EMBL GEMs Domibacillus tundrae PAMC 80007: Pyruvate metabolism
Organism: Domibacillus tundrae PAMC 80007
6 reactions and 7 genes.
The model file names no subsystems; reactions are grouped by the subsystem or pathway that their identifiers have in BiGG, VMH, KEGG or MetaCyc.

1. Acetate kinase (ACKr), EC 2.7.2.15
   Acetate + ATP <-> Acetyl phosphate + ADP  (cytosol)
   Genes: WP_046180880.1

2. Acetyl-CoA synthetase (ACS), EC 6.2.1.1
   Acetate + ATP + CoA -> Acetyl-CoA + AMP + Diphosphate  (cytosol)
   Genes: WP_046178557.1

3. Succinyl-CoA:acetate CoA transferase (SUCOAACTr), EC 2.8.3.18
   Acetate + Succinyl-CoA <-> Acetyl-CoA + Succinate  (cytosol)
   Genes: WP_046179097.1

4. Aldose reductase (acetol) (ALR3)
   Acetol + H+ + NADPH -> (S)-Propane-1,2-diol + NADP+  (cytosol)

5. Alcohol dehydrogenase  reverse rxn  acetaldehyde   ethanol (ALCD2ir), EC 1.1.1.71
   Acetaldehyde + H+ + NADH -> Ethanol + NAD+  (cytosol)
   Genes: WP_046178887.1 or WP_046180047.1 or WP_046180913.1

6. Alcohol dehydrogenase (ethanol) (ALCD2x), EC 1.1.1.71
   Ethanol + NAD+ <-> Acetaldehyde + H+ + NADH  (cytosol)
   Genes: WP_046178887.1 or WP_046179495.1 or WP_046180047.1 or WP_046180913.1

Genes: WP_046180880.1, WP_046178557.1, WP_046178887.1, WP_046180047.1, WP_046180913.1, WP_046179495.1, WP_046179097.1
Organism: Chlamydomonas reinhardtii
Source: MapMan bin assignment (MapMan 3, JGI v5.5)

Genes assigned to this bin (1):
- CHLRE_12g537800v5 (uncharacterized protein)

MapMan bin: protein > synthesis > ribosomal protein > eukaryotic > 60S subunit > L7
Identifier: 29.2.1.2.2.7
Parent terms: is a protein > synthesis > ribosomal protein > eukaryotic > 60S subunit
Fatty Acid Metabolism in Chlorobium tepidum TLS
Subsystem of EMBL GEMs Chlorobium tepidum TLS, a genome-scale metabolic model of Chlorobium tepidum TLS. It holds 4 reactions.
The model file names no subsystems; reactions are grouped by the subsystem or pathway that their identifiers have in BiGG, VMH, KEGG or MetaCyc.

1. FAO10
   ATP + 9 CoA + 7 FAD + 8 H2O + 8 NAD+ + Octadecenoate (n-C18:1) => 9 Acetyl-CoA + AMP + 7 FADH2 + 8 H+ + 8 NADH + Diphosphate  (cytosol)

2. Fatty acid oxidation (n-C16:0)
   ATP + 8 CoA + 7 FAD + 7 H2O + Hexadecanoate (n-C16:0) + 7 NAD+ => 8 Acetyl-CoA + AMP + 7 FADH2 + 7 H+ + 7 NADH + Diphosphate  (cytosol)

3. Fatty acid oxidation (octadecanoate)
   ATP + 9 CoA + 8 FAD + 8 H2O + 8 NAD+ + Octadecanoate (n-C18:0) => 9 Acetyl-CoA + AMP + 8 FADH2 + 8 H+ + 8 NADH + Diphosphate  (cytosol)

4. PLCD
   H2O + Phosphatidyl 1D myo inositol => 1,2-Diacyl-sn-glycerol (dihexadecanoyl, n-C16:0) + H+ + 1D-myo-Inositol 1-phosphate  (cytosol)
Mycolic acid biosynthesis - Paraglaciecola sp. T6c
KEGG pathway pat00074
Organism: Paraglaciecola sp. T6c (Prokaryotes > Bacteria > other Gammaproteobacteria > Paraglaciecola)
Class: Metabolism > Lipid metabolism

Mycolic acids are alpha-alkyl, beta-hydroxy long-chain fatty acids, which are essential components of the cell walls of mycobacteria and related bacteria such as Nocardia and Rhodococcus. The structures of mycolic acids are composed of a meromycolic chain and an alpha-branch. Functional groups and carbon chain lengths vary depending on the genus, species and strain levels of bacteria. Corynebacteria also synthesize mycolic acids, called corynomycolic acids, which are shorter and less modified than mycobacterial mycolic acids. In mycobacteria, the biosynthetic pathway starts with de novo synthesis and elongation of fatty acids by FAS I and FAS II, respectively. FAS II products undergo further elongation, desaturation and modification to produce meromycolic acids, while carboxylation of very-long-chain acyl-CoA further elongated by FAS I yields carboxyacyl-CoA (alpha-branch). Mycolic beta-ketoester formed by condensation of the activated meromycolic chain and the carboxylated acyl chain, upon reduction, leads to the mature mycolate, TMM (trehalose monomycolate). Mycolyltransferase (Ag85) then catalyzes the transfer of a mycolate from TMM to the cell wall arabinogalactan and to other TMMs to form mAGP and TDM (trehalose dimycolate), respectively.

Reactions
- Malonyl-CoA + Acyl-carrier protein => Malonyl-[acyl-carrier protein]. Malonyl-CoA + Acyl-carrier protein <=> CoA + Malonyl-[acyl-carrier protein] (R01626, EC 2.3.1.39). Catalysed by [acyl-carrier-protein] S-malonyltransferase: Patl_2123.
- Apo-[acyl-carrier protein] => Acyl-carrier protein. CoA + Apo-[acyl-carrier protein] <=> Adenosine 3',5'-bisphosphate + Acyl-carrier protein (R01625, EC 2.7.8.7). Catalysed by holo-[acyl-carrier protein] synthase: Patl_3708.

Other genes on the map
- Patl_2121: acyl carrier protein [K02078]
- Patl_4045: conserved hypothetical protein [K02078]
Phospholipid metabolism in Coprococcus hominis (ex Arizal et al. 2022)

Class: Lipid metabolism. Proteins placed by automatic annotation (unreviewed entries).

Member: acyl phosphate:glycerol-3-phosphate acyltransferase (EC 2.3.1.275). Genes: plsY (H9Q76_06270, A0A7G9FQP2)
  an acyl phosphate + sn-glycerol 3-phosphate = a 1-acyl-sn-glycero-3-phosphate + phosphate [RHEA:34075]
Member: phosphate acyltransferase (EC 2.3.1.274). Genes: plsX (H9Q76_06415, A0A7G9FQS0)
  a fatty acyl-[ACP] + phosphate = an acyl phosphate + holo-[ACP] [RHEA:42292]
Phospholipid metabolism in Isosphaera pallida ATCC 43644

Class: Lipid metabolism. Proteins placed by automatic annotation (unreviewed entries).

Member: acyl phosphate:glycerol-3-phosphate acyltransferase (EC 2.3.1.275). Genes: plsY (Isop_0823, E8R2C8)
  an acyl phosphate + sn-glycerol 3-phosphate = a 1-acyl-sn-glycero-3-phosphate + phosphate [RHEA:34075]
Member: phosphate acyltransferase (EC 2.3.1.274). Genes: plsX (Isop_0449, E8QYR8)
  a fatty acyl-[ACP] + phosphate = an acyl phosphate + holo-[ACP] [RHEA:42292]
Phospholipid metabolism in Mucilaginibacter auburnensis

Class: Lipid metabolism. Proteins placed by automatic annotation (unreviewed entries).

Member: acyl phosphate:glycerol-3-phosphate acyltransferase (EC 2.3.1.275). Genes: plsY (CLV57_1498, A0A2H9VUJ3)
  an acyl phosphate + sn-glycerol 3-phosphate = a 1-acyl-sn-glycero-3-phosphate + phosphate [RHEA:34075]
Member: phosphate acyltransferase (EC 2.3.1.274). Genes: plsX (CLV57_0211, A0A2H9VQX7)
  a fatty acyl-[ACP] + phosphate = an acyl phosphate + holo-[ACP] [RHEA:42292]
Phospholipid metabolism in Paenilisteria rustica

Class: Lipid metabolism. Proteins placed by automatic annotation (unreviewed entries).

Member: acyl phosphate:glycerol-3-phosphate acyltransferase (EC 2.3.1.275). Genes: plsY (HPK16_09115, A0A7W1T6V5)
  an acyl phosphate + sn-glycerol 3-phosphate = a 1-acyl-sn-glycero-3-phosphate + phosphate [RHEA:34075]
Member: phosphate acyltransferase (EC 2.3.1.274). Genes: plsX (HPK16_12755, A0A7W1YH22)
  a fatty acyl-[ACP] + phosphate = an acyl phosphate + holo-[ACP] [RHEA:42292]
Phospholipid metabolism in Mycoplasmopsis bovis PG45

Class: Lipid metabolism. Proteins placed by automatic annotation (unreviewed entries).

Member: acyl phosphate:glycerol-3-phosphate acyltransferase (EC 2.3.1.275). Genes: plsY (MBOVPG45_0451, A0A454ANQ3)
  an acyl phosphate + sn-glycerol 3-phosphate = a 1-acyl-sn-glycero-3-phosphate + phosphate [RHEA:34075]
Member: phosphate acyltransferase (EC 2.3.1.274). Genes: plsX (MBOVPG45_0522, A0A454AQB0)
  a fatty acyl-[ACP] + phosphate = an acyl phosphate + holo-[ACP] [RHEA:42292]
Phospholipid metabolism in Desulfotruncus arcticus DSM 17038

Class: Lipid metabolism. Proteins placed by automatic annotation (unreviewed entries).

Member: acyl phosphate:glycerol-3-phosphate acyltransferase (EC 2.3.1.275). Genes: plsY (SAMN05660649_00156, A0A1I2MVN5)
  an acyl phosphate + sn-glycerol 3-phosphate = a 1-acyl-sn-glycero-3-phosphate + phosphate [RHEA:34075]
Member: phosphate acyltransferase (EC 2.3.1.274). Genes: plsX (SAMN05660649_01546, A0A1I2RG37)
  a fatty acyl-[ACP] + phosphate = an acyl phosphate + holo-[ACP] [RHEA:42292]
* * *
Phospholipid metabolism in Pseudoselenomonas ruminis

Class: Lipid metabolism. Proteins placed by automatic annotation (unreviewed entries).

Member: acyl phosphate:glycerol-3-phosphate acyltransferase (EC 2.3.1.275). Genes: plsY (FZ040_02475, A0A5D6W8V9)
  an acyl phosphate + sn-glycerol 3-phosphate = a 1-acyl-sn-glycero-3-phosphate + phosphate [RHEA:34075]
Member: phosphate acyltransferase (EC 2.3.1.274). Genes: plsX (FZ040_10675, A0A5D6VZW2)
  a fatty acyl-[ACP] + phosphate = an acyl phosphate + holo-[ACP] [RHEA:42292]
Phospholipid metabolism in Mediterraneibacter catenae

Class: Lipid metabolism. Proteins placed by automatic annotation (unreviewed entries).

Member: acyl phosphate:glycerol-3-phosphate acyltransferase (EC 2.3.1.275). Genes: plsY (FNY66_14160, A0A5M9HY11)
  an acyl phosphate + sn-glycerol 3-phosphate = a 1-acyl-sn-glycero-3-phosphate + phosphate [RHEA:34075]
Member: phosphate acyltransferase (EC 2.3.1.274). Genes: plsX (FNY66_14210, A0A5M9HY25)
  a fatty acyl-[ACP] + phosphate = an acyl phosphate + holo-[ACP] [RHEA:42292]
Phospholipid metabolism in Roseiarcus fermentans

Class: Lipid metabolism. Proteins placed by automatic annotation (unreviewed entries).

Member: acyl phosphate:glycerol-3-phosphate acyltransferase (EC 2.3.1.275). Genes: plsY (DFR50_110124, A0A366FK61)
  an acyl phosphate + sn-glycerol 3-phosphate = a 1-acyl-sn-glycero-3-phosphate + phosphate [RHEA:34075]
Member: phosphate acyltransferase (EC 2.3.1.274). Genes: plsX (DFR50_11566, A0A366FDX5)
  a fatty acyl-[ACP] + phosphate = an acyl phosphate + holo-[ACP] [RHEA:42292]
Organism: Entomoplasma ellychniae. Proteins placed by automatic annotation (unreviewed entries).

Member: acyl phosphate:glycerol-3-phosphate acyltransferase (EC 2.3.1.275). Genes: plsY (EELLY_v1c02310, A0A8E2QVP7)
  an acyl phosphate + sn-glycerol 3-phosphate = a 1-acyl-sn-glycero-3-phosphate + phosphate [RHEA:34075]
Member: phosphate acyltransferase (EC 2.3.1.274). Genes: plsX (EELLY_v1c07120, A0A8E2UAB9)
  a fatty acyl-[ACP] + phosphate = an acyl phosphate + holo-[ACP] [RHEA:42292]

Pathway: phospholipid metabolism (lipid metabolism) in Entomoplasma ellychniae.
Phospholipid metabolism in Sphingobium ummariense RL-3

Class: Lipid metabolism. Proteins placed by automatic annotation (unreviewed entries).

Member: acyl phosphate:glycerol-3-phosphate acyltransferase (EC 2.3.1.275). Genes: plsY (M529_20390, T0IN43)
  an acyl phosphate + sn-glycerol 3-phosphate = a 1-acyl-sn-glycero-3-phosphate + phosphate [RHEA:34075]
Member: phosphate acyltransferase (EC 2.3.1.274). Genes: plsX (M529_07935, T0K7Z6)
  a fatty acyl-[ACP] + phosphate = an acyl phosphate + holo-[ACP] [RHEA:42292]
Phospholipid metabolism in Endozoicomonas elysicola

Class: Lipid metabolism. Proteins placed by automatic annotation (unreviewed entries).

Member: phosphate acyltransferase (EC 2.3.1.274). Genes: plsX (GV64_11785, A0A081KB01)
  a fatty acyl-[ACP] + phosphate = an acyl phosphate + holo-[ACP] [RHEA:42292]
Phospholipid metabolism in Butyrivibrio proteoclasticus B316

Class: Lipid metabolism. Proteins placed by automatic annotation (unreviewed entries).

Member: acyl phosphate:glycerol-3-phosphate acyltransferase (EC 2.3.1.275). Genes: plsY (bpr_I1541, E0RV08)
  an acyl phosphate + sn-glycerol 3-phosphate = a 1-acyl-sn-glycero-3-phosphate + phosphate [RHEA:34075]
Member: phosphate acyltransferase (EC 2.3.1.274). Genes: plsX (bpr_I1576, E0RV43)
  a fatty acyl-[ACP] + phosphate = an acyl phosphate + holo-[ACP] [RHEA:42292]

Your objective —
Within the listing above, extract exactly the lines from the line with "EMBL GEMs Domibacillus" to the line with "Genes: WP_046178557.1", the two named lines included, and no others.

Exercise solution —
EMBL GEMs Domibacillus tundrae PAMC 80007: Pyruvate metabolism
Organism: Domibacillus tundrae PAMC 80007
6 reactions and 7 genes.
The model file names no subsystems; reactions are grouped by the subsystem or pathway that their identifiers have in BiGG, VMH, KEGG or MetaCyc.

1. Acetate kinase (ACKr), EC 2.7.2.15
   Acetate + ATP <-> Acetyl phosphate + ADP  (cytosol)
   Genes: WP_046180880.1

2. Acetyl-CoA synthetase (ACS), EC 6.2.1.1
   Acetate + ATP + CoA -> Acetyl-CoA + AMP + Diphosphate  (cytosol)
   Genes: WP_046178557.1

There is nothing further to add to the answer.